Wiencek, an award-winning historian who lives at Charlottesville, Va., contrasted Jefferson with George Washington in an earlier book, An Imperfect God: George Washington, His Slaves, and the Creation of America.

Washington, a slaveholder also, eventually became disgusted with the institution and what it did to black families. On several occasions, he made plans to free his slaves, none of which worked out. He did free them in his will. Of all the founding fathers who owned slaves, Washington was the only one who did that. It did not set the example that he had hoped it would.

For Jefferson to have freed his slaves would have sent a powerful message. The Marquis de Lafayette and others begged that of him. The Polish general Thaddeus Kosciuszko, another hero of the Revolution, bequeathed Jefferson $20,000 to free as many slaves as possible; he declined the money. Edward Coles, a young Virginian who had freed his 17 inherited slaves, urged Jefferson to work for abolition. When Jefferson demurred that he was too old for causes, Coles replied that Benjamin Franklin had been “usefully employed on arduous duties” at an even greater age.

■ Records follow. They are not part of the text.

AMMECR1, ENG, NPHP1, CLK2, BICRAL, I3LAX9_PIG, PHF7, BOC, DENND5A, KLHL2, CTDSPL, ZMYND11, PAPPA, KMT2D, FEZ2, BFAR, FAXDC2, C1QB, RAB19, ARMCX3, SNX1, SYCE2, STX18, MTARC2, RAB9A,
AZI2, DCTD, LOC100737180, SYBU, ZNF518B, GLCE, LOC100154179, CALU, ARIH2, MED27, MATN4, SLC7A7, SMC6, CCDC30, LIMA1, PPP6R1, ZBTB43, FANCI, PDSS2, CHCHD2, SORCS1, PHYHIPL, NABP2, ZNRF2, LPP,
RPA3, SP4, VPS41, AQP9, FAM13C, OCRL, IRAK1, ITGA3, CHD1L, DCTN5, PHETA2, SMARCAD1, MRPL3, LOC100624329, AKAP10, ELF4, EEF2, CABLES1, CARNMT1, MID1, WDTC1, YLPM1, SLC35A2, PYROXD2, RSPH14,
TMEM165, VPS35L, DNAJA3, BRPF1, LSM1, PRRX1, DHX40, WDR62, KANSL1, SLC25A29, DCUN1D5, GTF3C5, SNX3, THRA, CWC25, NUDCD1, GGTA1, SECISBP2L, KCNMB1, FBXO8, CDON, PISD, TMEM141, NTRK3, TTC7B,
MTMR1, NUP188, FAXC, TTC14, XBP1, ASXL2, SLC16A10, WDR43, VRK1, CPLANE1, CCDC82, ATP23, WASF2, TMEM184B, ARHGAP39, OLFML3, MIR181A-1, IKZF4, RPS8, CCHCR1, WFDC2, SLC33A1, PKP2, MTSS2, FLNC,
GSTCD, RPF2, TACR3, NOL11, AIDA, ANKS1A, TANC2, CASP3, TGM2, TMTC1, IRF3, VCPIP1, SAMD8, RERE, TPM2, RPS6KA5, SH3PXD2A, PUS10, WNK2, PARD6B, NMT1, GRIA3, AQP5, TADA2B, APCDD1L,
DIAPH3, RING1, PXYLP1, INTS14, NIBAN1, NARS2, PEX6, STX5, MMP16, TCHP, DES, CSTF2T, DRC9, LZTS2, DTWD1, RPP30, PGS1, COL5A2, LGALS1, FUNDC2, CSTB, MSL1, RBPJ, NDEL1, MTHFD1,
SGSH, USF1, ELP2, MYADM, LOC100153205, NOP10, NOM1, SARM1, CAB39, CELA2, TPK1, LOC106504189, GK, ZNF384, SERPINH1, AIFM1, WDR11, FAM168A, EXOSC4, ARHGAP17, MIR574, XIAP, CARHSP1, SUPV3L1, ZSWIM2,
MIMS2, GPAM, CDKL2, WDR93, PIP4P2, PLTP, ELOB, TMEM41B, PLBD2, AHNAK2, ADAMTS9, RGPD4, PSME2, FREM2, KIF16B, SLC25A36, ABITRAM, ATP1A4, TMEM184C, BMP2K, IGFBP7, VASH1, GHSR, BAZ2A, CKAP2,
LONP2, GOLGA4, KDM6A, PDE1A, DAGLA, PGRMC1, SLIRP, MAP2K4, FAM204A, NIBAN2, COQ6, LRIG2, SPA17, COG4, ID2, FJX1, NHERF2, TMEM43, ZMIZ1, DDX20, MYBL2, RAP1GAP2, UNK, ssc-miR-296-5p, HDGF,
SERPINA1, TMEM229B, TRAF1, TCFL5, UTP4, TMEM115, VTN, CEP350, PSME4, MESD, MICAL2, ANXA7, LTN1, FAM120B, BCL9, HIPK4, TMEM106B, ARPC5L, GALNT10, OTUD5, EPS8, CD276, LOC100513346, RETREG2, HNRNPH3,
RPAP3, NOVA2, SUFU, RXRB, NDFIP1, MRRF, STK24, CLDN1, PIKFYVE, RILPL1, HVCN1, KDM7A, SCNM1, BRD7, ANGEL1, PRRX2, RCAN1, DPP3, ABCB9, PCYT1A, SND1, PLXNB3, KCTD20, CRBN, PDCD5,
H2AW, CCNH, NAA15, LIG3, RAB27A, CERS2, DHX32, JCHAIN, HSF4, EFR3A, NUP155, SNW1, KIF13B, ATG5, F1SV61_PIG, UBR1, BAIAP2, KCTD2, CNDP2, PNP, NUP62, TXNRD1, MRPL50, FYTTD1, GLT8D2,
ENTPD6, IFT43, GCC2, ZC3H14, GLIPR2, NUP205, SLMAP, ADAMTSL3, MED23, CLDN5, ANAPC13, DDX24, GPR107, MINK1, MTM1, NKAP, VMP1, RAB3GAP2, SFMBT2, ACADL, MYBL1, LIFR, LRCH4, HP1BP3, PPCS,
WBP1, GPM6B, KDR, MRPL48, SSTR5, DENND6A, TLR5, NDRG1, CCDC93, PRELID3B, POU6F1, GPAA1, PLD2, SAXO6, C3orf84, COG7, CFAP161, BEX1, DEK, ASTE1, ADGRL1, SARS1, CHSY1, CMAS, PDPN,
RNF149, RLF, RBM48, MTMR3, DCX, GLRX5, PLEKHF1, CYP51A1, SGSM1, LOC102165849, ANKRD40, RIDA, PIGV, HSDL1, AKT3, RPS27, ARMC2, LRGUK, SERPINE1, SOS2, FBH1, WDR6, DARS1, APAF1, LOC100736566,
CCT8, FAM76A, GATAD2B, SLC6A17, USP12, LRRC8A, UBR2, AFG1L, PHF8, NFYB, BTRC, DNAJC13, RAB30, PECAM1, DAG1, NIT2, MAD2L1BP, RPLP1, NEDD1, ADAM9, M6PR, STAT5A, BCL2L11, LOC100153468, TEKT1,
PSMD3, ADCY9, CHRDL1, ICE1, BAG5, ARPC5, LOC100626318, RNF145, ACSL3, PTOV1, MASTL, FGD6, WDR27, HLCS, PLEC, SNORC, SLC35B2, SMYD2, SUN2, OPHN1, NBN, LAMB1, ZFP14, G6PC3, RHOU,
LYPLA1, SART3, ESRRG, TVP23C, SCFD2, LOC100522569, SRSF9, ZFAND3, WDR12, KLF7, MYO10, KLF6, TNS3, FMR1, FMNL2, THUMPD3, FAM117B, EID1, PGM1, GPR137B, ANKRD12, KYAT3, ARID5B, CHCHD3, MTHFR,
CLCF1, NNT, FCHO2, SH3KBP1, SFT2D2, LOC102164547, NCAPD2, ADSS2, SLC8A3, NUP210, TCF25, USPL1, YIPF2, LOC100523244, MOSPD3, USP10, BCOR, CFAP221, ARPIN, GAS2L3, CLIC5, UBFD1, FZD6, DLGAP5, SUGT1,
CXADR, IGF2BP2, PSMC1, PRKCE, EDF1, ZNF572, WLS, MED14, DRG1, THNSL2, OGT, APH1A, TKTL2, POGZ, OPTN, SIKE1, USP6NL, RCSD1, AKIRIN1, GAPVD1, MED12L, ZRANB2, GET1, ssc-miR-1249, SUPT4H1,
PI4KA, NAPB, BLTP3B, MECP2, BPNT2, CFAP45, KCTD5, TTLL6, DOCK1, NT5DC1, PHF12, PDE3A, RPL39, HEXA, GGT7, UBE2W, SEC23A, PTTG1IP, TPST1, CACNG6, GCLC, A0A287BGX5_PIG, DNASE1L1, ILK, SENP3,
A0A287B5Q2_PIG, TMEM33, ZNF106, THY1, ADPGK, MINDY4, RAB11FIP1, LOC100624094, C6orf89, COL14A1, DLEC1, CTSV, CST3, PCNX1, EMC2, GAMT, NRF1, TMTC4, GLS, PSPC1, KALRN, HLTF, NCALD, PRKAG1, ANAPC15,
NDST2, THOC1, POLR3GL, PIP4P1, NECTIN3, SLC49A4, CDC42BPB, PHB2, FAM120A, WAPL, POLI, I3L9Z6_PIG, UBXN7, LOC110258620, BTBD1, AMZ2, CASC3, HS6ST1, COG8, SDF4, RFC4, LAMTOR3, RAPGEF2, BHLHE40, SGPP2,
DAB2IP, SH3GLB1, NUBP1, PEMT, CEBPG, SRP54, ADAR, SMG5, DGKH, TMED3, RNF139, SERTAD3, UBTD2, SRPK2, JADE2, IARS1, FOXJ3, DESI1, LOC100154128, LOC110255326, C6orf52, UBP1, TRIM39, RSRC2, VPS37A,
ID4, ACAT2, RTCB, ANKRD28, CTBP2, PKP4, CFTR, NFKB1, GLO1, LRRC41, CDC14A, AAK1, TUBB2B, GPRASP3, ARHGEF12, ASB1, TMEM98, NEIL3, CARM1, SLC12A7, EXOC7, RBM7, SUCO, RNF114, POLR2M,
RBKS, EFCAB14, ZNF362, IVD, DPYD, PSMB7, UGGT1, UBXN4, AP5S1, F1RW79_PIG, KATNIP, NIPSNAP1, MEMO1, KLHL13, NRSN2, CDKN2A, DAPL1, SNX9, CAMK2D, ETFA, PRKAR2B, FA2H, WDR86, PIBF1, TMEM45B,
PABIR2, GEMIN5, COX6B1, PYROXD1, EBF3, CCNK, TRMT112, UBE2H, PCBP4, CEP76, ANKRD42, PCCB, FRMD6, PAEP, MMS19, AASDHPPT, TLE4, KLF3, KDM5A, EPS15, GOLM2, LEMD3, HBS1L, PIAS3, ANP32E,
SECISBP2, ALS2, RSPRY1, PM20D2, GALNT3, CYC1, TMEM175, PTPRG, MBIP, SMAD2, STK36, DPH5, CLDN11, CFAP263, NAA35, ANKRD66, B3GALT1, EPC2, TEX9, EIF3D, TMEM68, CIMIP2B, MTR, STXBP3, PCDH9,
DIAPH2, COPB2, MMP14, ZNF462, SNAP23, RBM15, ATRN, TRIM25, PIP5KL1, PTCH1, LIN7C, DCTN2, CASP8AP2, NAA50, NIPBL, CAND1, WAC, ABHD14A, MVP, RAB8B, CFAP47, ZBTB11, SRPX, GPC6, LSM6,
RADX, TMEM131L, GPT2, CHN1, ZNF609, FGG, RPP21, NBEAL1, MCOLN2, TOP2B, GAP43, MBOAT2, TENT5C, KITLG, LEPROT, HMGXB4, NHERF1, DCAKD, EXOC5, TYROBP, JADE3, BAG3, SEC14L1, SEC11A, NRM,
ALKBH5, CIMAP1B, CCDC125, METTL4, ERAL1, CBFA2T2, CCDC13, RAB35, KATNAL1, COPS2, SBDS, NPSR1, MCMBP, CCDC127, CDHR4, LMNB2, KIF24, RPL21, ATP2B4, CTNNBL1, GM2A, CRISPLD1, HSPA13, THSD7A, PPM1F,
ACSS1, NME6, HAT1, CFAP77, DERL1, OXSR1, SPNS1, EXD2, DTX3, EAPP, VBP1, CEP192, HERC4, MDK, PDP1, PCF11, PLEKHA5, RGL2, MAP3K7, NXF1, CHIC1, CLPTM1, PSME1, AEBP2, MRPL18,
COBLL1, CEP20, ANKRD34C, SEPTIN5, FAIM2, ZFYVE1, ALG2, RPL38, HERC1, F1RIK6_PIG, LOC100521562, FBXO28, ORMDL2, ATRNL1, FBRSL1, ERICH3, TTLL3, CILK1, MIR107, BCL11A, GBA2, MIR370, SPO11, DOP1A, GMDS,
PRRT3, NCSTN, CLDN3, PGAM1, NT5DC2, PLEKHA3, SSH1, PRPF4, SLC38A2, ZXDC, CCT5, TAGLN, B9D2, SLC25A35, SYT12, INSIG1, LRPAP1, TIPARP, IER3IP1, FGFBP1, RTN4IP1, RHNO1, SP2, BTG1, DCAF17,
TIA1, PIGB, MYO1B, SIK3, MIOS, HNRNPD, LOC100522887, AHNAK, HS2ST1, TULP4, SLC41A1, KCTD3, SIPA1L1, RHEB, ATP8A1, TOMM7, PPP1R7, CHMP3, NRG4, FAM149A, CUEDC2, SPAG9, TIAL1, ANAPC4, POFUT4,
IKZF5, HDAC2, STX7, ICE2, LEO1, DDX52, TRANK1, SLC35B4, DGUOK, HIBCH, RFK, HERC2, MCM3AP, CPT1B, NPR1, RPL27A, TSNAX, BAZ1A, NTAN1, PDCL3, WDR47, UIMC1, MITF, EFEMP1, SCAPER,
RWDD2A, ADGRL4, ELOA, CWC22, EIF2B1, TRARG1, STAG1, NCEH1, PSMA3, LOC100624086, EML4, USP38, SMARCA4, ELN, SUPT7L, SEMA3C, TRMT10A, RRP15, GALR3, GUCD1, ABCB8, ANAPC10, TRAK2, CFAP96, ANKRD9,
MOSPD1, STK33, RNGTT, RAB6A, TRPM7, FRK, MREG, PGM2, EHBP1, XPOT, GLCCI1, PUM2, GSTK1, MARCKS, TTBK2, FBXW5, TSEN15, RASAL2, RIMKLB, ETFB, PTBP2, PASK, TAF5L, SACM1L, TWSG1,
NUDC, A0A287ATV8_PIG, SGMS1, TNPO3, CYLD, PYGB, GYG1, PCDH7, DNAJB13, TYMS, GRB2, LOC100624136, ZCCHC2, CALCOCO1, SEMA5A, DENND10, SCPEP1, ECH1, MRPS22, ARHGAP32, PDPR, TSLIG3A, RPL24, BASP1, IPO13,
ZNF436, PPP6C, WDHD1, MCAT, PHRF1, ACTC1, LCN2, THOC6, PLCE1, FAR1, GSK3A, TLCD3A, DPP7, ABI1, ZNF148, MBP, TRAF3, RBM5, CLSTN1, VDAC2, ARHGEF6, SLC8A1, KRT18, CHST10, LARP4,
CENATAC, SLAIN1, PEG3, FBXL5, CCDC138, CELF2, SRP9, PHTF2, MBNL2, FUCA2, ZNF706, CLASP2, EN2, K7GM09_PIG, ERGIC3, HSPB6, CEP290, SLC35A5, PI15, LRCH3, NUDT21, ROPN1, PRPF6, FARP1, CLIP4,
STK40, ETS1, COPS5, ERMP1, RBM26, U2AF1L4, EEF1AKMT3, SEC23B, GJB7, LPAR1, CDC26, B3GALNT2, SLC22A17, LRPPRC, AGPAT5, SOX9, REM1, MGME1, CDKL1, ABR, WNK1, GSG1L, IFT54, USP21, AIF1,
LDLRAP1, GNPTAB, EFCAB7, WDR13, FURIN, SOCS3, MKNK1, IFT38, ALDOC, MEF2D, ACTR3B, FAM169A, ZMYND12, TDRD12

The youthful Jefferson was indeed an idealist. His contempt for slavery was genuine. But as he became accustomed to the comforts provided by “those who labor for my happiness,” he compromised his principles.

A turning point came when Jefferson realized slave women were generating a “silent profit” of at least 4 percent a year by bearing children. Farm managers were told to value that service above their labors in the fields.

What are those of us who admired Jefferson to make of him now, in light of such harsh, unblinking scholarship? We are left with some things still admirable: his vital contributions to independence, his diplomacy, and, above all, his passion for the separation of church and state.

The Florida Democratic Party decided properly, however, when it gave a new name to its annual Jefferson-Jackson day celebration. Jefferson’s slaveholding and Andrew Jackson’s ethnic cleansing are immutable as facts of the past, but unacceptable as examples for the present.

Martin Dyckman is a retired associate editor of the St. Petersburg Times. He lives near Waynesville, N.C. Column courtesy of Context Florida.